Is 25mg Ivermectin safe? Most protocols use weight-based dosing.
At 25mg, Ivermectin is within the weight-adjusted safe range for adults weighing approximately 70–80kg at 0.3–0.35 mg/kg — which is well within the standard antiparasitic dosing range. For the higher-dose Makis protocols using 1–2 mg/kg daily, 25mg would be appropriate for individuals weighing approximately 12–25kg, meaning additional Ivermectin would be required for most adults. For standard and intermediate protocols, 25mg daily (one Febentel Plus tablet) represents a safe, well-documented starting dose. Always calculate your weight-based dose and discuss with a physician before escalating.
How long does it take to see results with Febentel Plus?
Based on the documented anecdotal case literature, some patients report detectable changes in tumor markers or imaging within 3–6 months of consistent protocol use. Joe Tippens reported a clear PET scan after approximately 3 months. However, individual responses vary enormously by cancer type, stage, concurrent treatments, metabolic status, and protocol compliance. Anyone using Febentel Plus alongside conventional cancer treatment should maintain regular oncology follow-up with imaging and tumor marker monitoring to objectively assess response. Give any protocol a minimum of 3 months before evaluating effectiveness.

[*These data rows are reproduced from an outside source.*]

Ubiquinone biosynthesis in Echinococcus multilocularis

Class: Cofactor biosynthesis. Proteins placed by automatic annotation (unreviewed entries).

Member: 2-methoxy-6-polyprenyl-1,4-benzoquinol methylase (EC 2.1.1.201). Genes: EmuJ_000905300 (A0A068YDN1)
  a 2-methoxy-6-(all-trans-polyprenyl)benzene-1,4-diol + S-adenosyl-L-methionine = a 5-methoxy-2-methyl-3-(all-trans-polyprenyl)benzene-1,4-diol + S-adenosyl-L-homocysteine + H(+) [RHEA:28286]
Member: 3-demethylubiquinol 3-O-methyltransferase (EC 2.1.1.64); polyprenyldihydroxybenzoate methyltransferase (EC 2.1.1.114). Genes: EmuJ_001016800 (A0A068YGK8)
  a 3-demethylubiquinol + S-adenosyl-L-methionine = a ubiquinol + S-adenosyl-L-homocysteine + H(+) [RHEA:44380]
  a 3-demethylubiquinone + S-adenosyl-L-methionine = a ubiquinone + S-adenosyl-L-homocysteine [RHEA:81215]
  a 3,4-dihydroxy-5-(all-trans-polyprenyl)benzoate + S-adenosyl-L-methionine = a 4-hydroxy-3-methoxy-5-(all-trans-polyprenyl)benzoate + S-adenosyl-L-homocysteine + H(+) [RHEA:44452]
Member: 4-hydroxybenzoate polyprenyltransferase (EC 2.5.1.39). Genes: EmuJ_001183400 (A0A068Y0K2)
  an all-trans-polyprenyl diphosphate + 4-hydroxybenzoate = a 4-hydroxy-3-(all-trans-polyprenyl)benzoate + diphosphate [RHEA:44504]
  all-trans-decaprenyl diphosphate + 4-hydroxybenzoate = 4-hydroxy-3-(all-trans-decaprenyl)benzoate + diphosphate [RHEA:44564]
  all-trans-nonaprenyl diphosphate + 4-hydroxybenzoate = 4-hydroxy-3-(all-trans-nonaprenyl)benzoate + diphosphate [RHEA:17709]
Other members. Genes: EmuJ_000463900 (A0A068Y2R6)
Ubiquinone biosynthesis in Kuraishia capsulata CBS 1993

Class: Cofactor biosynthesis. Proteins placed by automatic annotation (unreviewed entries).

Member: 2-methoxy-6-polyprenyl-1,4-benzoquinol methylase (EC 2.1.1.201). Genes: COQ5 (KUCA_T00000884001, W6MK18)
  a 2-methoxy-6-(all-trans-polyprenyl)benzene-1,4-diol + S-adenosyl-L-methionine = a 5-methoxy-2-methyl-3-(all-trans-polyprenyl)benzene-1,4-diol + S-adenosyl-L-homocysteine + H(+) [RHEA:28286]
Member: 3-demethylubiquinol 3-O-methyltransferase (EC 2.1.1.64); polyprenyldihydroxybenzoate methyltransferase (EC 2.1.1.114). Genes: COQ3 (KUCA_T00004902001, W6MU69)
  a 3-demethylubiquinol + S-adenosyl-L-methionine = a ubiquinol + S-adenosyl-L-homocysteine + H(+) [RHEA:44380]
  a 3-demethylubiquinone + S-adenosyl-L-methionine = a ubiquinone + S-adenosyl-L-homocysteine [RHEA:81215]
  a 3,4-dihydroxy-5-(all-trans-polyprenyl)benzoate + S-adenosyl-L-methionine = a 4-hydroxy-3-methoxy-5-(all-trans-polyprenyl)benzoate + S-adenosyl-L-homocysteine + H(+) [RHEA:44452]
Member: 4-hydroxybenzoate polyprenyltransferase (EC 2.5.1.39). Genes: COQ2 (KUCA_T00003241001, W6MM49)
  an all-trans-polyprenyl diphosphate + 4-hydroxybenzoate = a 4-hydroxy-3-(all-trans-polyprenyl)benzoate + diphosphate [RHEA:44504]
Member: 3-demethoxyubiquinol 3-hydroxylase (EC 1.14.99.60). Genes: COQ7 (KUCA_T00002250001, W6MII4)
  a 5-methoxy-2-methyl-3-(all-trans-polyprenyl)benzene-1,4-diol + AH2 + O2 = a 3-demethylubiquinol + A + H2O [RHEA:50908]
Member: 4-hydroxy-3-methoxy-5-polyprenylbenzoate decarboxylase (EC 4.1.1.130). Genes: COQ4 (KUCA_T00000573001, W6MJI7)
  a 4-hydroxy-3-methoxy-5-(all-trans-polyprenyl)benzoate + H(+) = a 2-methoxy-6-(all-trans-polyprenyl)phenol + CO2 [RHEA:81179]
Member: 4-hydroxy-3-polyprenylbenzoate 5-hydroxylase (EC 1.14.15.45); 2-methoxy-6-polyprenylphenol 4-hydroxylase (EC 1.14.15.46). Genes: COQ6 (KUCA_T00002840001, W6MKH0)
  a 4-hydroxy-3-(all-trans-polyprenyl)benzoate + 2 reduced [2Fe-2S]-[ferredoxin] + O2 + 2 H(+) = a 3,4-dihydroxy-5-(all-trans-polyprenyl)benzoate + 2 oxidized [2Fe-2S]-[ferredoxin] + H2O [RHEA:81195]
  a 2-methoxy-6-(all-trans-polyprenyl)phenol + 2 reduced [2Fe-2S]-[ferredoxin] + O2 + 2 H(+) = a 2-methoxy-6-(all-trans-polyprenyl)benzene-1,4-diol + 2 oxidized [2Fe-2S]-[ferredoxin] + H2O [RHEA:81183]
Other members. Genes: KUCA_T00005811001 (W6MTM7)
Target: Man2a1
Organism: Rattus norvegicus (translated from human by orthology)
Identifier: P28494
Protein name: Alpha-mannosidase 2

Regulation collected from pathway and interaction resources:
A0A0G2JSI8 regulates transcription of Man2a1 [HTRIdb; PMID 20610535]
Organism: Lolium perenne
Source: MapMan bin assignment (PLAZA 5.0)

Genes assigned to this bin (1):
- V3.Lp_chr5_0G3204

MapMan bin: Protein modification > glycosylation > N-linked glycosylation > dolichol-phosphate-linked oligosaccharide precursor assembly > alpha-1,2-mannosyltransferase (ALG11)
Identifier: 18.1.1.4.5
Parent terms: is a Protein modification > glycosylation > N-linked glycosylation > dolichol-phosphate-linked oligosaccharide precursor assembly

Can I take Febentel Plus alongside chemotherapy or immunotherapy?
Many patients in the documented case literature have used Fenbendazole and Ivermectin alongside conventional treatments. The combination is particularly interesting alongside immunotherapy — Ivermectin's PD-L1 downregulation works through a mechanism that theoretically enhances the activity of PD-1/PD-L1 immune checkpoint inhibitors (pembrolizumab, nivolumab, atezolizumab), which is the scientific basis for the ICONIC clinical trial. However, drug interactions with specific chemotherapy agents processed through the CYP450 enzyme system are possible with both Fenbendazole and Ivermectin. It is absolutely essential to inform your oncologist before adding Febentel Plus to any conventional cancer treatment regimen.